I think of what my parents would say if they could see me now. Or Sirius, or Remus, or, worst of all, Dumbledore. Dumbledore, whose tomb I broke into, Dumbledore whose wand I stole and used to commit countless atrocities. They would never forgive me … and nor will Luna.

And then my heart bursts.

Searing, white hot pain such as I've never felt explodes out of my chest. My head feels as though it is being crushed. I long for death, to feel nothing, because that would be better than this agony. I am blind to my surroundings. There is only the destruction of every fibre of my being.

I am on the verge of slipping into the warm embrace of the darkness when it stops. The only evidence of what I have experienced is a scratchiness in my throat that signals I have been screaming.

I am lying in the foetal position, naked as the day I was born. I sit up and look once more in the mirror, dreading what I will find there. Brilliant green eyes stare back at me. I am still thin, but some colour has returned. I raise my hand to touch my face, hardly daring to believe it.

As the mirror begins sinking into the floor, I realise that I can no longer hear the sound of the struggling child. The gilded frame of the mirror disappears and I see that the child, the damaged remains of my Horcrux, has disappeared. I am whole again.

Luna walks towards me and is smiling; not the dreamy, far-away smile I am accustomed to, but a blazing smile that lights up her face and makes her look truly beautiful.

'Luna …' My voice is hoarse, barely audible.

Luna reaches down and touches my face. Her hand is warm and wonderful against my cheek and I lean into it. I close my eyes for a moment, taking it in, before looking up at her.

'I'm sorry,' I croak, 'I'm so sorry for everything.'

'You've been punished,' says Luna. Her voice is no longer harsh or cold, but full of love.

'Can you … ever forgive me?'

Luna effortlessly pulls me up to my feet. I long to hold her for eternity.

'Only if you can forgive me,' she whispers, gently stroking my face.

I cup her face with my hands and she looks deep into my eyes. 'You've done nothing to warrant forgiveness.'

She relaxes in my grip and twenty years of tension seeps out her. She is healed at last.

'You can't come back with me, can you?' I say. White smoke begins to surround us.

Luna's eyes never leave mine. 'You know the answer to that.'

I feel seventeen again as I ask, 'I've got to go back, haven't I?'

'You know the answer to that.'

The smoke thickens and the answer comes to me: deep down, I have known it all along.
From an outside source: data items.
Fructose and mannose metabolism in an organism or community that the file does not name
Subsystem of SRR9205555.asm1 (Gibbons-Lab/2021_microbiome_course_data), a genome-scale metabolic model of an organism or community that the file does not name. It holds 8 reactions and 11 genes.
The model file names no subsystems; reactions are grouped by the subsystem or pathway that their identifiers have in BiGG, VMH, KEGG or MetaCyc.

1. A6PAG
   ATP + D-Galactose → ADP + D-Galactose 6-phosphate + H+  (cytosol)
   Genes: k141_327_28

2. A6PAG2
   ATP + Beta D-Galactose → ADP + D-Galactose 6-phosphate + H+  (cytosol)
   Genes: k141_327_28

3. CD6P
   CTP + D-Fructose 6-phosphate → CDP + D-Fructose 1,6-bisphosphate + H+  (cytosol)
   Genes: k141_93_128

4. D Fructose 1 phosphate D glyceraldehyde 3 phosphate lyase, EC 4.1.2.13
   D-Fructose 1-phosphate ⇌ Dihydroxyacetone phosphate + D-Glyceraldehyde  (cytosol)
   Genes: k141_618_38
   Rhea 30851, 30852; KEGG R02568; MetaNetX MNXR99460

5. ID6P
   D-Fructose 6-phosphate + ITP → D-Fructose 1,6-bisphosphate + H+ + IDP  (cytosol)
   Genes: k141_93_128

6. Mannose 1 phosphate guanylyltransferase, EC 2.7.7.13
   GTP + H+ + D-Mannose 1-phosphate → GDP-D-mannose + Diphosphate  (cytosol)
   Genes: k141_284_103 or k141_284_70 or k141_28_61 or k141_618_95
   Rhea 15229, 15230; KEGG R00885; MetaNetX MNXR101375

7. D sorbitol dehydrogenase  D fructose producing, EC 1.1.1.14, 1.1.1.15
   Nicotinamide adenine dinucleotide + D-Sorbitol → D-Fructose + H+ + Nicotinamide adenine dinucleotide - reduced  (cytosol)
   Genes: k141_160_92 or k141_410_8 or k141_413_237 or k141_480_160
   Rhea 33031, 33032; KEGG R00875; MetaNetX MNXR104283

8. UTP:D-fructose-6-phosphate 1-phosphotransferase EC:2.7.1.11
   D-Fructose 6-phosphate + UTP → D-Fructose 1,6-bisphosphate + H+ + UDP  (cytosol)
   Genes: k141_93_128
   MetaNetX MNXR105312
Phosphatidylethanolamine Biosynthesis PE(20:4(5Z,8Z,11Z,14Z)/18:2(9Z,12Z)) (SMP0150679, PW152348)

Organism: Bos taurus
Category: Metabolite Pathway / Metabolic
Propagated by homology from SMP0015556

Description:
Phosphatidylethanolamines (PE) are a class of phospholipids that incorporate a phosphoric acid headgroup into a diacylglycerol backbone. They are the second most abundant phospholipid in eukaryotic cell membranes, and contrary to phosphatidylcholine, it is concentrated with phosphatidylserine in the cell membrane's inner leaflet. In Homo sapiens, there exist two phosphatidylethanolamine biosynthesis pathways. In the visualization, all enzymes that are dark green in colour are membrane-localized. The first pathway synthesizes phosphatidylethanolamine from ethanolamine via the Kennedy pathway. First, the cytosol-localized enzyme choline/ethanolamine kinase catalyzes the conversion of choline into phosphocholine. Second, choline-phosphate cytidylyltransferase, localized to the endoplasmic reticulum membrane, catalyzes the conversion of phosphocholine to CDP-choline. Last, choline/ethanolaminephosphotransferase catalyzes phosphatidylcholine biosynthesis from CDP-choline. It requires either magnesium or manganese ions as cofactors. Phosphatidylethanolamine is also synthesized from phosphatidylserine at the mitochondrial inner membrane by phosphatidylserine decarboxylase. Phosphatidylserine, itself, is synthesized using a base-exchange reaction with phosphatidylcholine. This reaction is catalyzed by phosphatidylserine synthase which is located in the endoplasmic reticulum membrane.

Proteins:
Ethanolamine-phosphate cytidylyltransferase (PCYT2, Q5EA75)

Metabolites:
Adenosine diphosphate; Adenosine triphosphate; Carbon dioxide; CDP-ethanolamine; Choline; Cytidine monophosphate; Cytidine triphosphate; DG(20:4(5Z,8Z,11Z,14Z)/18:2(9Z,12Z)/0:0); Ethanolamine; Hydrogen Ion; L-Serine; O-Phosphoethanolamine; PC(20:4(5Z,8Z,11Z,14Z)/18:2(9Z,12Z)); PE(20:4(5Z,8Z,11Z,14Z)/18:2(9Z,12Z)); Phosphatidylcholine; PS(20:4(5Z,8Z,11Z,14Z)/18:2(9Z,12Z)); Pyrophosphate

Reactions among these elements:
1. Ethanolamine + Adenosine triphosphate => O-Phosphoethanolamine + Adenosine diphosphate + Hydrogen Ion; catalysed by Choline/ethanolamine kinase
2. Cytidine triphosphate + O-Phosphoethanolamine => Pyrophosphate + CDP-ethanolamine; catalysed by Ethanolamine-phosphate cytidylyltransferase (PCYT2)
3. CDP-ethanolamine + DG(20:4(5Z,8Z,11Z,14Z)/18:2(9Z,12Z)/0:0) => Cytidine monophosphate + PE(20:4(5Z,8Z,11Z,14Z)/18:2(9Z,12Z)); catalysed by Choline/ethanolaminephosphotransferase
4. PC(20:4(5Z,8Z,11Z,14Z)/18:2(9Z,12Z)) + L-Serine => Choline + PS(20:4(5Z,8Z,11Z,14Z)/18:2(9Z,12Z)); catalysed by Phosphatidylserine synthase
5. PS(20:4(5Z,8Z,11Z,14Z)/18:2(9Z,12Z)) => PE(20:4(5Z,8Z,11Z,14Z)/18:2(9Z,12Z)) + Carbon dioxide; catalysed by Phosphatidylserine decarboxylase

References:
PMID 19393038, PMID 16305752, PMID 6859873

The unique set of circumstances that allowed me to return from here ten years ago no longer hold, nor would they ever appear again. Nothing anchors me to the land of the living. No spell can reawaken the dead, and I am now one of them.

I smile widely at my love and kiss her deeply one last time.

A scarlet steam engine materialises. Hand in hand, we disappear in to the white smoke in search of the next great adventure.